▶ Source material
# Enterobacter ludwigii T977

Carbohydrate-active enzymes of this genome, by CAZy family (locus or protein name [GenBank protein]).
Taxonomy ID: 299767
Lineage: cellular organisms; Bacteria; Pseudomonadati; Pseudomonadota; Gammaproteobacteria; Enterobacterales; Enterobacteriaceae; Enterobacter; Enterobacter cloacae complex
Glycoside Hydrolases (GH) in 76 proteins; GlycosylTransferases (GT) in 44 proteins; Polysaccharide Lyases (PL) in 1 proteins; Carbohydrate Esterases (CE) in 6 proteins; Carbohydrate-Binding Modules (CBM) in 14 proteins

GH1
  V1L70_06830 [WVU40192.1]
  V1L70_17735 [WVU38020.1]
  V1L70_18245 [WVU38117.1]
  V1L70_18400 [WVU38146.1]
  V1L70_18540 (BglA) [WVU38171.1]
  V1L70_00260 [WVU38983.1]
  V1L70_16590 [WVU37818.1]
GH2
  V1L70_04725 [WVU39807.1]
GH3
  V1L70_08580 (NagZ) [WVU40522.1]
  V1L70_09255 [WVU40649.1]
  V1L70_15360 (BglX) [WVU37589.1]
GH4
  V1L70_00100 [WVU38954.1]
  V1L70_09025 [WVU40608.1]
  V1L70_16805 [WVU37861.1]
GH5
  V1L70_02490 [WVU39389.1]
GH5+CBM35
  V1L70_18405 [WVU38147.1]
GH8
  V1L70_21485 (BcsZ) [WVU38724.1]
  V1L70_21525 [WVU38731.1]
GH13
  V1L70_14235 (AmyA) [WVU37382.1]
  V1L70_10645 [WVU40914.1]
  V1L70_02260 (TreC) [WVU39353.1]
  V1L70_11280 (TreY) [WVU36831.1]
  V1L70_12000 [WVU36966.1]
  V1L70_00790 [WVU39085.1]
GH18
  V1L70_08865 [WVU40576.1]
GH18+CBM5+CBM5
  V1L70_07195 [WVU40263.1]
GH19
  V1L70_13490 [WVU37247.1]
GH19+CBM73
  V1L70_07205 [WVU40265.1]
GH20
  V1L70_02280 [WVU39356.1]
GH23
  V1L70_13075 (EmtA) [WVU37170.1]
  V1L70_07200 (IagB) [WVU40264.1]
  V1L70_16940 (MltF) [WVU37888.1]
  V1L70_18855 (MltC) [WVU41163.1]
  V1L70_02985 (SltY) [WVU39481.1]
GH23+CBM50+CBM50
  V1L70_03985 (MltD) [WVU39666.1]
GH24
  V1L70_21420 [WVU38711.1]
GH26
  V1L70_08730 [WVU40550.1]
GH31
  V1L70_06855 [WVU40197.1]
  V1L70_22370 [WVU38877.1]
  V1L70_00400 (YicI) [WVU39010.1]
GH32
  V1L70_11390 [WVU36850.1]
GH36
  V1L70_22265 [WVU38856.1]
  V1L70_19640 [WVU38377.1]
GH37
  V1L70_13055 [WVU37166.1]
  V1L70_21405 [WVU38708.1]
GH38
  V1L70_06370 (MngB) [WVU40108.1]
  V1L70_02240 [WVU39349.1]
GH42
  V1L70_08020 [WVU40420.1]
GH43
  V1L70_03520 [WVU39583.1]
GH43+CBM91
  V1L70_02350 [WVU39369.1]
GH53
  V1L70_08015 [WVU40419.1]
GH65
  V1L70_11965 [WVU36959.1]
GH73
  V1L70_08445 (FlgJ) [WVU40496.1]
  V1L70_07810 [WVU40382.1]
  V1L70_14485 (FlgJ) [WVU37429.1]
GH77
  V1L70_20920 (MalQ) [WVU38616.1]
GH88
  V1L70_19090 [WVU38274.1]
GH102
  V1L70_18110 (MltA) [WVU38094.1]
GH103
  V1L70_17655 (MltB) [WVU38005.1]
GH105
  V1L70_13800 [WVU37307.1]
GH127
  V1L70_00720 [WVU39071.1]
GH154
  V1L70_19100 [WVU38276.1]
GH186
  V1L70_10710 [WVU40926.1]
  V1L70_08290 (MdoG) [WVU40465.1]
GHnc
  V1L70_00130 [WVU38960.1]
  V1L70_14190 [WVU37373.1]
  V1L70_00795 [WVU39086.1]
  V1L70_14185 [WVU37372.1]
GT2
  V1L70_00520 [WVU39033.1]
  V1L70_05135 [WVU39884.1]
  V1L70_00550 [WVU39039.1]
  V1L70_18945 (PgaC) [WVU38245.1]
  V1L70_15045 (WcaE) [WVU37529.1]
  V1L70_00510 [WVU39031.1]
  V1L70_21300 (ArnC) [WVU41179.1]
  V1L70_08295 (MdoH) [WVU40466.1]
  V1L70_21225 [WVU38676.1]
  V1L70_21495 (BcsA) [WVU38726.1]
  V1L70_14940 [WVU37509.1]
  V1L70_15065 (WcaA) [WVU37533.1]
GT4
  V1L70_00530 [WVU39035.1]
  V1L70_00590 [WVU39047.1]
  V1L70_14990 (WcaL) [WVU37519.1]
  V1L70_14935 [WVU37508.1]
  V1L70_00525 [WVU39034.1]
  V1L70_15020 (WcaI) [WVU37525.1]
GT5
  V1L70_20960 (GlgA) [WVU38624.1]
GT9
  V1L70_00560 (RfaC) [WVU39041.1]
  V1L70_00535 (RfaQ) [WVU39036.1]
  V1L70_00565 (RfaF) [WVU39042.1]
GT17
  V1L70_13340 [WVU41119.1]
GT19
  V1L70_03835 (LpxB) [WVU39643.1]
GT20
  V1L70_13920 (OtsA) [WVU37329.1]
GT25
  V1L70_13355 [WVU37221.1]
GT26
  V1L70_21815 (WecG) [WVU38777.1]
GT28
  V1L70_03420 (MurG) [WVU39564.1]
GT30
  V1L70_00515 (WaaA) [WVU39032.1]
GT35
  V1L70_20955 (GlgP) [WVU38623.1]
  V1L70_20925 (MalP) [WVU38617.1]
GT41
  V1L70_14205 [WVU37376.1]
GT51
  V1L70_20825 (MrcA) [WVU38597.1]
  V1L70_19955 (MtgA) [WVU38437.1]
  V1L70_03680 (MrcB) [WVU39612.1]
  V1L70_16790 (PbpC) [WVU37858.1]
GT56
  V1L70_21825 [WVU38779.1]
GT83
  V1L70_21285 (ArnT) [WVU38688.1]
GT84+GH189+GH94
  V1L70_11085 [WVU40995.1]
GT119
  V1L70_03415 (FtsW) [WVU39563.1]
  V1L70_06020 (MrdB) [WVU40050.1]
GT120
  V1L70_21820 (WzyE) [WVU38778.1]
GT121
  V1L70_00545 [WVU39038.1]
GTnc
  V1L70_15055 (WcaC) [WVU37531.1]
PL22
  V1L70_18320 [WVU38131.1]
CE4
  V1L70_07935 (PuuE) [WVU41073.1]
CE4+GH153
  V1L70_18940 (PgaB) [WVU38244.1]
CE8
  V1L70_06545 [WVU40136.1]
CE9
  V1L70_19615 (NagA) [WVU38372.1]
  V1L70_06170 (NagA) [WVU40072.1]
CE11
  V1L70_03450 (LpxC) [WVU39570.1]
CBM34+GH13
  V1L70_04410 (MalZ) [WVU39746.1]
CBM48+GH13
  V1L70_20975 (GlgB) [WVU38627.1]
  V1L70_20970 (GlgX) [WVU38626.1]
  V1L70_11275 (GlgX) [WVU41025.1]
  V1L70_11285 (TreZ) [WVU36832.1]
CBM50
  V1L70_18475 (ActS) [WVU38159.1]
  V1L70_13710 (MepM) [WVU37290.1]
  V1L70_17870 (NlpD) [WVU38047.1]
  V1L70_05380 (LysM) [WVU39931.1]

▶ Exercise directions
Each and every entry needs to be repeated exactly.

▶ Task result
# Enterobacter ludwigii T977

Carbohydrate-active enzymes of this genome, by CAZy family (locus or protein name [GenBank protein]).
Taxonomy ID: 299767
Lineage: cellular organisms; Bacteria; Pseudomonadati; Pseudomonadota; Gammaproteobacteria; Enterobacterales; Enterobacteriaceae; Enterobacter; Enterobacter cloacae complex
Glycoside Hydrolases (GH) in 76 proteins; GlycosylTransferases (GT) in 44 proteins; Polysaccharide Lyases (PL) in 1 proteins; Carbohydrate Esterases (CE) in 6 proteins; Carbohydrate-Binding Modules (CBM) in 14 proteins

GH1
  V1L70_06830 [WVU40192.1]
  V1L70_17735 [WVU38020.1]
  V1L70_18245 [WVU38117.1]
  V1L70_18400 [WVU38146.1]
  V1L70_18540 (BglA) [WVU38171.1]
  V1L70_00260 [WVU38983.1]
  V1L70_16590 [WVU37818.1]
GH2
  V1L70_04725 [WVU39807.1]
GH3
  V1L70_08580 (NagZ) [WVU40522.1]
  V1L70_09255 [WVU40649.1]
  V1L70_15360 (BglX) [WVU37589.1]
GH4
  V1L70_00100 [WVU38954.1]
  V1L70_09025 [WVU40608.1]
  V1L70_16805 [WVU37861.1]
GH5
  V1L70_02490 [WVU39389.1]
GH5+CBM35
  V1L70_18405 [WVU38147.1]
GH8
  V1L70_21485 (BcsZ) [WVU38724.1]
  V1L70_21525 [WVU38731.1]
GH13
  V1L70_14235 (AmyA) [WVU37382.1]
  V1L70_10645 [WVU40914.1]
  V1L70_02260 (TreC) [WVU39353.1]
  V1L70_11280 (TreY) [WVU36831.1]
  V1L70_12000 [WVU36966.1]
  V1L70_00790 [WVU39085.1]
GH18
  V1L70_08865 [WVU40576.1]
GH18+CBM5+CBM5
  V1L70_07195 [WVU40263.1]
GH19
  V1L70_13490 [WVU37247.1]
GH19+CBM73
  V1L70_07205 [WVU40265.1]
GH20
  V1L70_02280 [WVU39356.1]
GH23
  V1L70_13075 (EmtA) [WVU37170.1]
  V1L70_07200 (IagB) [WVU40264.1]
  V1L70_16940 (MltF) [WVU37888.1]
  V1L70_18855 (MltC) [WVU41163.1]
  V1L70_02985 (SltY) [WVU39481.1]
GH23+CBM50+CBM50
  V1L70_03985 (MltD) [WVU39666.1]
GH24
  V1L70_21420 [WVU38711.1]
GH26
  V1L70_08730 [WVU40550.1]
GH31
  V1L70_06855 [WVU40197.1]
  V1L70_22370 [WVU38877.1]
  V1L70_00400 (YicI) [WVU39010.1]
GH32
  V1L70_11390 [WVU36850.1]
GH36
  V1L70_22265 [WVU38856.1]
  V1L70_19640 [WVU38377.1]
GH37
  V1L70_13055 [WVU37166.1]
  V1L70_21405 [WVU38708.1]
GH38
  V1L70_06370 (MngB) [WVU40108.1]
  V1L70_02240 [WVU39349.1]
GH42
  V1L70_08020 [WVU40420.1]
GH43
  V1L70_03520 [WVU39583.1]
GH43+CBM91
  V1L70_02350 [WVU39369.1]
GH53
  V1L70_08015 [WVU40419.1]
GH65
  V1L70_11965 [WVU36959.1]
GH73
  V1L70_08445 (FlgJ) [WVU40496.1]
  V1L70_07810 [WVU40382.1]
  V1L70_14485 (FlgJ) [WVU37429.1]
GH77
  V1L70_20920 (MalQ) [WVU38616.1]
GH88
  V1L70_19090 [WVU38274.1]
GH102
  V1L70_18110 (MltA) [WVU38094.1]
GH103
  V1L70_17655 (MltB) [WVU38005.1]
GH105
  V1L70_13800 [WVU37307.1]
GH127
  V1L70_00720 [WVU39071.1]
GH154
  V1L70_19100 [WVU38276.1]
GH186
  V1L70_10710 [WVU40926.1]
  V1L70_08290 (MdoG) [WVU40465.1]
GHnc
  V1L70_00130 [WVU38960.1]
  V1L70_14190 [WVU37373.1]
  V1L70_00795 [WVU39086.1]
  V1L70_14185 [WVU37372.1]
GT2
  V1L70_00520 [WVU39033.1]
  V1L70_05135 [WVU39884.1]
  V1L70_00550 [WVU39039.1]
  V1L70_18945 (PgaC) [WVU38245.1]
  V1L70_15045 (WcaE) [WVU37529.1]
  V1L70_00510 [WVU39031.1]
  V1L70_21300 (ArnC) [WVU41179.1]
  V1L70_08295 (MdoH) [WVU40466.1]
  V1L70_21225 [WVU38676.1]
  V1L70_21495 (BcsA) [WVU38726.1]
  V1L70_14940 [WVU37509.1]
  V1L70_15065 (WcaA) [WVU37533.1]
GT4
  V1L70_00530 [WVU39035.1]
  V1L70_00590 [WVU39047.1]
  V1L70_14990 (WcaL) [WVU37519.1]
  V1L70_14935 [WVU37508.1]
  V1L70_00525 [WVU39034.1]
  V1L70_15020 (WcaI) [WVU37525.1]
GT5
  V1L70_20960 (GlgA) [WVU38624.1]
GT9
  V1L70_00560 (RfaC) [WVU39041.1]
  V1L70_00535 (RfaQ) [WVU39036.1]
  V1L70_00565 (RfaF) [WVU39042.1]
GT17
  V1L70_13340 [WVU41119.1]
GT19
  V1L70_03835 (LpxB) [WVU39643.1]
GT20
  V1L70_13920 (OtsA) [WVU37329.1]
GT25
  V1L70_13355 [WVU37221.1]
GT26
  V1L70_21815 (WecG) [WVU38777.1]
GT28
  V1L70_03420 (MurG) [WVU39564.1]
GT30
  V1L70_00515 (WaaA) [WVU39032.1]
GT35
  V1L70_20955 (GlgP) [WVU38623.1]
  V1L70_20925 (MalP) [WVU38617.1]
GT41
  V1L70_14205 [WVU37376.1]
GT51
  V1L70_20825 (MrcA) [WVU38597.1]
  V1L70_19955 (MtgA) [WVU38437.1]
  V1L70_03680 (MrcB) [WVU39612.1]
  V1L70_16790 (PbpC) [WVU37858.1]
GT56
  V1L70_21825 [WVU38779.1]
GT83
  V1L70_21285 (ArnT) [WVU38688.1]
GT84+GH189+GH94
  V1L70_11085 [WVU40995.1]
GT119
  V1L70_03415 (FtsW) [WVU39563.1]
  V1L70_06020 (MrdB) [WVU40050.1]
GT120
  V1L70_21820 (WzyE) [WVU38778.1]
GT121
  V1L70_00545 [WVU39038.1]
GTnc
  V1L70_15055 (WcaC) [WVU37531.1]
PL22
  V1L70_18320 [WVU38131.1]
CE4
  V1L70_07935 (PuuE) [WVU41073.1]
CE4+GH153
  V1L70_18940 (PgaB) [WVU38244.1]
CE8
  V1L70_06545 [WVU40136.1]
CE9
  V1L70_19615 (NagA) [WVU38372.1]
  V1L70_06170 (NagA) [WVU40072.1]
CE11
  V1L70_03450 (LpxC) [WVU39570.1]
CBM34+GH13
  V1L70_04410 (MalZ) [WVU39746.1]
CBM48+GH13
  V1L70_20975 (GlgB) [WVU38627.1]
  V1L70_20970 (GlgX) [WVU38626.1]
  V1L70_11275 (GlgX) [WVU41025.1]
  V1L70_11285 (TreZ) [WVU36832.1]
CBM50
  V1L70_18475 (ActS) [WVU38159.1]
  V1L70_13710 (MepM) [WVU37290.1]
  V1L70_17870 (NlpD) [WVU38047.1]
  V1L70_05380 (LysM) [WVU39931.1]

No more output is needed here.